Fundraiser & Medicine
Reflections of my Chronic Disease life: I haven’t written in a while about stuff related to the MS, There’s a lot going on that has just exhausted me to the point, I want to give up.
Before I start my rant, I’ve signed up to do the MS Walk on May 4th in Wyandotte Michigan. I will be there and will scoot 🛵💨💨 . It is a 1 or 3-mile walk, consider joining Team Inspiration to raise $$ for this disease that just destroys lives. There is no cure and we need one. If you cannot come, consider donating. Staying Strong 💪🧡💪
https://www.facebook.com/donate/567108417125723/10216269307338919/
What’s been going on:
My neurologist has prescribed medicine that costs roughly $65,000 a year. My copay is like roughly $1600 a month. I’m on SSDI and work part-time. My income does not grow extra money for this. I applied for a few funding grants because my doctor(s) cannot help me. Their solution is to stop working and go on Medicaid. 🤔 Not a solution, in my opinion. So, after 4-5 months of calls, research, talking to my insurance company – which BTW were more helpful than anyone I have spoken with, I found a grant and was approved for $5,600 for copays. I can apply again and another batch of money will be approved for the year and the following year if funding is available. HA! got my foot in the door, F I N A L L Y!!!!

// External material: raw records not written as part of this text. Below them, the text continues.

Reactions with no subsystem in Helicobacter pylori GAM245Ai
Subsystem of AGORA2 Helicobacter pylori GAM245Ai, a genome-scale metabolic model of Helicobacter pylori GAM245Ai, version 2.01. It holds 1 reaction.

1. bio1
   0.0030965 10-Formyltetrahydrofolate + 0.0030965 2-Demethylmenaquinone 8 + 0.0030965 5-Methyltetrahydrofolate + 0.0030965 acyl carrier protein + 0.025011 Peptidoglycan polymer (n subunits) + 0.0030965 Adenosylcobalamin + 0.42793 L-alanine + 0.0030965 S-Adenosyl-L-methionine + 0.2467 L-arginine + 0.20083 L-asparagine + 0.20083 L-aspartate + 40.1102 ATP + 0.0030965 calcium(2+) + 0.0030965 Chloride + 0.010648 cardiolipin (tetraoctadecanoyl, n-C18:0) + 0.010648 cardiolipin (14-methyl-hexadecanoyl, anteiso-C17) + 0.010648 cardiolipin (15-methyl-hexadecanoyl, iso-C17) + 0.0030965 CoA + 0.0030965 Co2+ + 0.025011 core oligosaccharide lipid A + 0.084104 CTP + 0.0030965 Cu2+ + 0.076147 L-cysteine + 0.019483 dATP + 0.012562 dCTP + 0.012562 dGTP + DNA replication + 0.02504 dTDP-L-rhamnose + 0.019483 dTTP + 0.0030965 FAD + 0.0030965 Fe2+ + 0.0030965 Fe3+ + 0.21909 L-glutamine + 0.21909 L-glutamate + 0.50987 Glycine + 0.0030965 Reduced glutathione + 0.13541 GTP + 35.5403 H2O + 0.079264 L-histidine + 0.2418 L-isoleucine + 0.0030965 potassium + 0.02504 KDO(2)-lipid IV(A) with laurate + 0.37539 L-leucine + 0.28544 L-lysine + 0.1278 L-methionine + 0.0030965 magnesium + 0.0030965 Mn2+ + 0.0030965 Menaquinone 8 + 0.0030965 NAD+ + 0.0030965 NADP+ + 0.010648 phosphatidylethanolamine (dioctadecanoyl, n-C18:0) + 0.010648 Phosphatidylethanolamine (14-methyl-hexadecanoyl, anteiso-C17) + 0.010648 Phosphatidylethanolamine (15-methyl-hexadecanoyl, iso-C17) + 0.010648 Phosphatidylglycerol (dioctadecanoyl, n-C18:0) + 0.010648 Phosphatidylglycerol (14-methyl-hexadecanoyl, anteiso-C17) + 0.010648 Phosphatidylglycerol (15-methyl-hexadecanoyl, iso-C17) + 0.15452 L-phenylalanine + 0.0030965 Protoheme + 0.18435 L-proline + Protein biosynthesis + 0.0030965 Putrescine + 0.0030965 Pyridoxal 5-phosphate + 0.0030965 Ubiquinone-8 + 0.0030965 Riboflavin + RNA transcription + 0.17946 L-serine + 0.0030965 Siroheme + 0.0030965 sulfate + 0.0030965 Spermidine + 0.0030965 5,6,7,8-Tetrahydrofolate + 0.0030965 Thiamine diphosphate + 0.21107 L-threonine + 0.047202 L-tryptophan + 0.12068 L-tyrosine + 0.025011 Undecaprenyl diphosphate + 0.090832 UTP + 0.35223 L-valine + 0.0030965 Zinc → 0.025011 Peptidoglycan polymer (n-1 subunits) + 40 ADP + 0.0030965 apoprotein + Produced biomass + 0.0030965 Cobinamide + 0.0030965 5,6-Dimethylbenzimidazole + 40 H+ + 39.9969 phosphate + 0.48461 Diphosphate  (cytoplasm)
SRR9206504.asm1 (Gibbons-Lab/2021_microbiome_course_data): Butanoate metabolism
Organism: an organism or community that the file does not name
17 reactions and 18 genes.
The model file names no subsystems; reactions are grouped by the subsystem or pathway that their identifiers have in BiGG, VMH, KEGG or MetaCyc.

reaction | equation | compartment | EC | gene rule | PMID
AAAN | Acetaldehyde + Acetyl-CoA + H+ + NADH ⇌ S-acetoin + CoA + NAD+ | cytosol | - | k141_25_32 and k141_66_97 | -
ALCD4y: Alcohol dehydrogenase (butanol) NADP depnedent | Butanol + NADP+ → Butanal + H+ + NADPH | cytosol | 1.1.1.-, 1.1.1.1, 1.1.1.188, 1.1.1.2, 1.1.1.21 | k141_82_420 | -
BTS: Butanol synthase | Butanal + H+ + NADH ⇌ 1-Butanol + NAD+ | cytosol | 1.1.1.- | k141_34_89 or k141_75_48 or k141_82_420 or k141_88_162 | -
BTS_nadph: Butanol synthase (NADPH) | Butanal + H+ + NADPH → 1-Butanol + NADP+ | cytosol | 1.1.1.-, 1.1.1.1, 1.1.1.188, 1.1.1.2, 1.1.1.21 | k141_82_420 | -
BDH: 3-HYDROXYBUTYRATE-DEHYDROGENASE-RXN | (R)-3-Hydroxybutanoate + NAD+ ⇌ Acetoacetate + H+ + NADH | cytosol | 1.1.1.30 | k141_66_55 or k141_74_14 | -
BTDD_RR: R R  butanediol dehydrogenase | R R 2 3 Butanediol + NAD+ ⇌ R Acetoin + H+ + NADH | cytosol | 1.1.1.4 | k141_37_20 or k141_37_92 or k141_82_238 | -
ACTD: Acetoin dehydrogenase | R Acetoin + NAD+ → Diacetyl + H+ + NADH | cytosol | 1.1.1.303 | k141_74_14 | -
ACTD_1 | Diacetyl + NADH + H+ → R Acetoin + NAD+ | cytosol | - | k141_82_434 | -
ACTDa: Acetoin dehydrogenase | R Acetoin + NADP+ → Diacetyl + H+ + NADPH | cytosol | - | k141_74_14 | -
SAOR | Diacetyl + NADH + H+ → S-acetoin + NAD+ | cytosol | - | k141_82_434 | -
BUTKr: Butyrate kinase | ATP + Butyrate (n-C4:0) ⇌ ADP + Butanoyl phosphate | cytosol | 2.7.2.7 | k141_11_101 | -
PBUTT: Phosphate butyryltransferase | Butanoyl-CoA + Phosphate ⇌ Butanoyl phosphate + CoA | cytosol | 2.3.1.19 | k141_11_100 or k141_82_313 | -
HCO3E: HCO3 equilibration reaction | CO2 + H2O ⇌ H+ + Bicarbonate | cytosol | 4.2.1.1 | k141_66_110 or k141_85_48 or spontaneous | -
T2ECR | Crotonoyl-CoA + H+ + NADPH → Butanoyl-CoA + NADP+ | cytosol | - | k141_44_50 | -
BNOCA | Butanoyl-CoA + H+ + NADPH → Butanal + CoA + NADP+ | cytosol | - | k141_82_420 | -
BTCOARx: Butyryl-coA reductase (NADH) | Butanoyl-CoA + H+ + NADH → Butanal + CoA + NAD+ | cytosol | 1.2.1.10, 1.2.1.57, 1.2.1.87 | k141_82_420 | -
VACOAI_2 | 4 H+ + Vinylacetyl-CoA ⇌ Crotonyl-CoA | cytosol | - | - | -

Genes: k141_25_32, k141_66_97, k141_74_14, k141_82_434, k141_82_420, k141_66_55, k141_37_20, k141_37_92, k141_82_238, k141_34_89, k141_75_48, k141_88_162, k141_11_101, k141_66_110, k141_85_48, k141_11_100, k141_82_313, k141_44_50
MDA_MB_435_Zielinski_2017_core (PhysiCelldFBA/dfba_sbml_models): Transport, extracellular
Organism: Homo sapiens
38 reactions and 52 genes.
The model file names no subsystems; reactions are grouped by the subsystem or pathway that their identifiers have in BiGG, VMH, KEGG or MetaCyc.

- L-Alanine [extracellular space] + H+ [extracellular space] <-> L-Alanine [cytosol] + H+ [cytosol]. L-alanine reversible transport via proton symport, encoded by SLC36A1.
- L-Arginine [extracellular space] + Sodium [extracellular space] <-> L-Arginine [cytosol] + Sodium [cytosol]. L-arginine transport in via sodium symport, encoded by SLC6A14.
- L-Asparagine [extracellular space] + Sodium [extracellular space] <-> L-Asparagine [cytosol] + Sodium [cytosol]. L-asparagine transport in via sodium symport, encoded by SLC6A14 or SLC38A4 or SLC38A2 or SLC38A1.
- Choline [extracellular space] + Sodium [extracellular space] <-> Choline [cytosol] + Sodium [cytosol]. choline, sodium cotransport, encoded by SLC5A7.
- Citrate [extracellular space] + 2 Sodium [extracellular space] <-> Citrate [cytosol] + 2 Sodium [cytosol]. citrate transport via sodium symport, encoded by SLC13A2.
- CO2 [extracellular space] <-> CO2 [cytosol]. CO2 transporter via diffusion, no gene assigned.
- L-Glutamine [extracellular space] + Sodium [extracellular space] -> L-Glutamine [cytosol] + Sodium [cytosol]. L-glutamine reversible transport via sodium symport, encoded by SLC6A14 or SLC38A4 or SLC38A2 or SLC38A1.
- Glycine [extracellular space] + H+ [extracellular space] <-> Glycine [cytosol] + H+ [cytosol]. glycine reversible transport via proton symport, encoded by SLC36A1.
- Glycine [extracellular space] + Sodium [extracellular space] -> Glycine [cytosol] + Sodium [cytosol]. glycine transport via sodium symport, encoded by SLC6A14 or SLC38A4 or SLC38A2 or SLC38A1.
- H2O [extracellular space] <-> H2O [cytosol]. H2O transport via diffusion, encoded by SLC5A1.
- L-Isoleucine [extracellular space] + Sodium [extracellular space] -> L-Isoleucine [cytosol] + Sodium [cytosol]. L-isoleucine transport in via sodium symport, encoded by SLC6A14.
- H+ [extracellular space] + L-Lactate [extracellular space] <-> H+ [cytosol] + L-Lactate [cytosol]. L-lactate reversible transport via proton symport, encoded by SLC16A1 or SLC16A7 or SLC16A8 or SLC16A3.
- L-Leucine [extracellular space] + Sodium [extracellular space] -> L-Leucine [cytosol] + Sodium [cytosol]. L-leucine transport in via sodium symport, encoded by SLC6A14 or SLC3A2 or SLC38A4 or SLC38A1 or SLC7A1 or SLC7A2 or SLC7A3.
- L-Lysine [extracellular space] + Sodium [extracellular space] -> L-Lysine [cytosol] + Sodium [cytosol]. L-lysine transport in via sodium symport, encoded by SLC6A14 or SLC22A5.
- Sodium [extracellular space] -> Sodium [cytosol]. sodium transport (uniport), encoded by SLC5A3 or SLC5A5 or SLC5A1.
- Sodium [cytosol] + H+ [extracellular space] <-> H+ [cytosol] + Sodium [extracellular space]. sodium proton antiporter (H:NA is 1:1), encoded by SLC9A2 or SLC9A3 or SLC9A4 or SLC9A5 or SLC9A1.
- 2 Chloride [extracellular space] + Sodium [extracellular space] + Ammonium [extracellular space] <-> 2 Chloride [cytosol] + Sodium [cytosol] + Ammonium [cytosol]. Na+-K+-Cl- cotransport (NH4+), encoded by SLC12A1 or SLC12A2.
- Chloride [extracellular space] + potassium [extracellular space] <-> Chloride [cytosol] + potassium [cytosol]. K+-Cl- cotransport, encoded by SLC12A5 or SLC12A4 or SLC12A6 or SLC12A7.
- 2 Chloride [extracellular space] + potassium [extracellular space] + Sodium [extracellular space] <-> 2 Chloride [cytosol] + potassium [cytosol] + Sodium [cytosol]. Na+-K+-Cl- cotransport, encoded by SLC12A1 or SLC12A2.
- potassium [cytosol] + L-Aspartate [extracellular space] + H+ [extracellular space] + 3 Sodium [extracellular space] -> L-Aspartate [cytosol] + H+ [cytosol] + 3 Sodium [cytosol] + potassium [extracellular space]. L-aspartate transport via Na, H symport and K antiport, encoded by SLC1A1 or SLC1A2 or SLC1A3 or SLC1A6 or SLC1A7.
- L-Aspartate [cytosol] -> L-Aspartate [extracellular space]. Diffusion of aspartate into blood, no gene assigned.
- ATP [cytosol] + H2O [cytosol] + Sodium [cytosol] + potassium [extracellular space] -> ADP [cytosol] + H+ [cytosol] + potassium [cytosol] + Phosphate [cytosol] + Sodium [extracellular space]. Na+/K+ exchanging ATPase (EC 3.6.3.9), encoded by (ATP1B1 and ATP1A3) or (ATP1A2 and ATP1B4) or (ATP1B3 and ATP1A1) or (ATP1B1 and ATP1A4) or (ATP1B2 and ATP1A3) or (ATP1B2 and ATP1A1) or (ATP1B2 and ATP1A2) or (ATP1B1 and ATP1A1) or (ATP1B4 and ATP1A1) or (ATP1A4 and ATP1B4) or (ATP1B1 and ATP1A2).
- potassium [cytosol] + L-Glutamate [extracellular space] + H+ [extracellular space] + 3 Sodium [extracellular space] -> L-Glutamate [cytosol] + H+ [cytosol] + 3 Sodium [cytosol] + potassium [extracellular space]. Glutamate transport via Na, H symport and K antiport, encoded by SLC1A1 or SLC1A2 or SLC1A3 or SLC1A6 or SLC1A7.
- ATP [cytosol] + L-Glutamate [cytosol] + H2O [cytosol] -> ADP [cytosol] + H+ [cytosol] + Phosphate [cytosol] + L-Glutamate [extracellular space]. L-glutamate secretion via secretory vesicle (ATP driven) (EC 3.6.3.21), encoded by SLC17A6 or SLC17A7 or SLC17A8.
- O2 [extracellular space] <-> O2 [cytosol]. o2 transport (diffusion), no gene assigned.
- Sodium [extracellular space] + L-Phenylalanine [extracellular space] -> Sodium [cytosol] + L-Phenylalanine [cytosol]. L-phenylalanine transport in via sodium symport, encoded by SLC6A14 or SLC38A4 or SLC38A2 or SLC38A1 or SLC7A1 or SLC7A2 or SLC7A3.
- 2 H+ [cytosol] + Phosphate [cytosol] <-> 2 H+ [mitochondrion] + Phosphate [mitochondrion]. phosphate mitochondrial transport via proton symport, no gene assigned.
- 1.5 Sodium [extracellular space] + Phosphate [extracellular space] <-> 1.5 Sodium [cytosol] + Phosphate [cytosol]. phosphate transport in/out via Na+ symporter, encoded by SLC20A1 or SLC20A2.
- H+ [extracellular space] + L-Proline [extracellular space] <-> H+ [cytosol] + L-Proline [cytosol]. L-proline reversible transport via proton symport, encoded by SLC36A1.
- Sodium [extracellular space] + L-Proline [extracellular space] -> Sodium [cytosol] + L-Proline [cytosol]. Na+/Proline-L symporter, encoded by SLC38A4 or SLC38A2 or SLC38A1.
- Sodium [extracellular space] + L-Serine [extracellular space] <-> Sodium [cytosol] + L-Serine [cytosol]. L-serine via sodium symport, encoded by SLC6A14 or SLC38A4 or SLC38A2 or SLC38A1.
- Sodium [extracellular space] + L-Threonine [extracellular space] -> Sodium [cytosol] + L-Threonine [cytosol]. L-threonine  via sodium symport, encoded by SLC6A14 or SLC38A2 or SLC38A1.
- Sodium [extracellular space] + L-Tryptophan [extracellular space] -> Sodium [cytosol] + L-Tryptophan [cytosol]. L-tryptophan transport in via sodium symport, encoded by SLC6A14.
- Sodium [extracellular space] + L-Tyrosine [extracellular space] -> Sodium [cytosol] + L-Tyrosine [cytosol]. L-tyrosine transport in via sodium symport, encoded by SLC6A14.
- Urea [extracellular space] <-> Urea [cytosol]. Urea transport via facilitate diffusion, encoded by SLC14A1 or SLC14A2 or SLC5A5 or SLC5A1.
- Sodium [extracellular space] + L-Valine [extracellular space] -> Sodium [cytosol] + L-Valine [cytosol]. L-valine transport in via sodium symport, encoded by SLC6A14.
- Bicarbonate [cytosol] + 2 Chloride [extracellular space] -> 2 Chloride [cytosol] + Bicarbonate [extracellular space]. chloride transport via bicarbonate countertransport (2:1), encoded by SLC26A6 or SLC26A6 or SLC26A6.
- Bicarbonate [extracellular space] + Sodium [extracellular space] <-> Bicarbonate [cytosol] + Sodium [cytosol]. bicarbonate transport (Na/HCO3 cotransport), encoded by SLC4A7.

Genes: SLC36A1, SLC6A14, SLC38A4, SLC38A2, SLC38A1, SLC1A1, SLC1A2, SLC1A3, SLC1A6, SLC1A7, SLC5A7, SLC13A2, SLC26A6, SLC17A6, SLC17A7, SLC17A8, SLC5A1, SLC4A7, SLC12A5, SLC12A4, SLC12A6, SLC12A7, SLC16A1, SLC16A7, SLC16A8, SLC16A3, SLC3A2, SLC7A1, SLC7A2, SLC7A3, SLC22A5, SLC5A3, SLC5A5, SLC9A2, SLC9A3, SLC9A4, SLC9A5, SLC9A1, SLC12A1, SLC12A2, ATP1B1, ATP1A3, ATP1A2, ATP1B4, ATP1B3, ATP1A1, ATP1A4, ATP1B2, SLC20A1, SLC20A2, SLC14A1, SLC14A2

Today, I called the pharmacy where the medicine will come from, they tell me the copay money is for one brand not the generic. 😡 Therefore, they never filled or submitted a claim to anyone to find out if approved or not. 🤬🏃♀️🏃♂️🛵💨💨 The moron said the foundation will not pay for other types of meds. So, I pulled myself up an hour later from my meltdown and called the foundation which operates under the MS Foundation, the social worker said, no the pharmacist was WRONG and any medications associated with MS is covered.